This paper develops a networked federated learning algorithm to solve nonsmooth objective functions. To guarantee the confidentiality of the participants with respect to each other and potential eavesdroppers, we use the zero-concentrated differential privacy notion (zCDP). Privacy is achieved by perturbing the outcome of the computation at each client with a variance-decreasing Gaussian noise. ZCDP allows for better accuracy than the conventional $(\epsilon, \delta)$-DP and stronger guarantees than the more recent R\'enyi-DP by assuming adversaries aggregate all the exchanged messages. The proposed algorithm relies on the distributed Alternating Direction Method of Multipliers (ADMM) and uses the approximation of the augmented Lagrangian to handle nonsmooth objective functions. The developed private networked federated learning algorithm has a competitive privacy accuracy trade-off and handles nonsmooth and non-strongly convex problems. We provide complete theoretical proof for the privacy guarantees and the algorithm's convergence to the exact solution. We also prove under additional assumptions that the algorithm converges in $O(1/n)$ ADMM iterations. Finally, we observe the performance of the algorithm in a series of numerical simulations.
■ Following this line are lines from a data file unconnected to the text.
One subsystem of Model Exported from COBRA Toolbox (hongzhonglu/yeast_GEM_multi_omics_analysis), a genome-scale metabolic model of Saccharomyces cerevisiae S288C: 5 reactions and 4 genes.

reaction | equation | compartment | EC | gene rule | PMID
5,10-methylenetetrahydrofolate reductase (NADPH) | 5,10-methylenetetrahydrofolate + H+ + NADPH → 5-methyltetrahydrofolate + NADP(+) | cytoplasm | - | MET13 [YGL125W] or MET12 [YPL023C] | -
methylenetetrahydrofolate dehydrogenase (NADP) | 5,10-methylenetetrahydrofolate + NADP(+) ⇌ 5,10-methenyl-THF + NADPH | cytoplasm | - | ADE3 [YGR204W] | -
methenyltetrahydrofolate cyclohydrolase | 5,10-methenyl-THF + H2O ⇌ 10-formyl-THF + H+ | cytoplasm | - | ADE3 [YGR204W] | -
formate-tetrahydrofolate ligase | ATP + formate + THF ⇌ 10-formyl-THF + ADP + phosphate | cytoplasm | - | ADE3 [YGR204W] | -
methylenetetrahydrofolate dehydrogenase (NAD) | 5,10-methylenetetrahydrofolate + NAD → 5,10-methenyl-THF + NADH | cytoplasm | - | MTD1 [YKR080W] | -

Genes: MET13, MET12, ADE3, MTD1

Subsystem: One carbon pool by folate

翻译：本文开发了一种网络化联邦学习算法，用于求解非光滑目标函数。为确保参与者之间及针对潜在窃听者的机密性，我们采用了零集中差分隐私概念(zCDP)。隐私保护通过对每个客户端的计算结果添加方差递减的高斯噪声来实现。相比传统的$(\epsilon, \delta)$-DP，zCDP能实现更高的准确度，且相较于更新的Rényi-DP，它通过假设攻击者聚合所有交换消息而提供更强保障。所提算法基于分布式交替方向乘子法(ADMM)，并利用增广拉格朗日函数的逼近来处理非光滑目标函数。该私有网络化联邦学习算法具有竞争性的隐私-准确度权衡，并能处理非光滑与非强凸问题。我们提供了关于隐私保障及算法收敛到精确解的完整理论证明。同时在附加假设下证明了算法在$O(1/n)$次ADMM迭代后收敛。最后通过一系列数值模拟观察了算法的性能表现。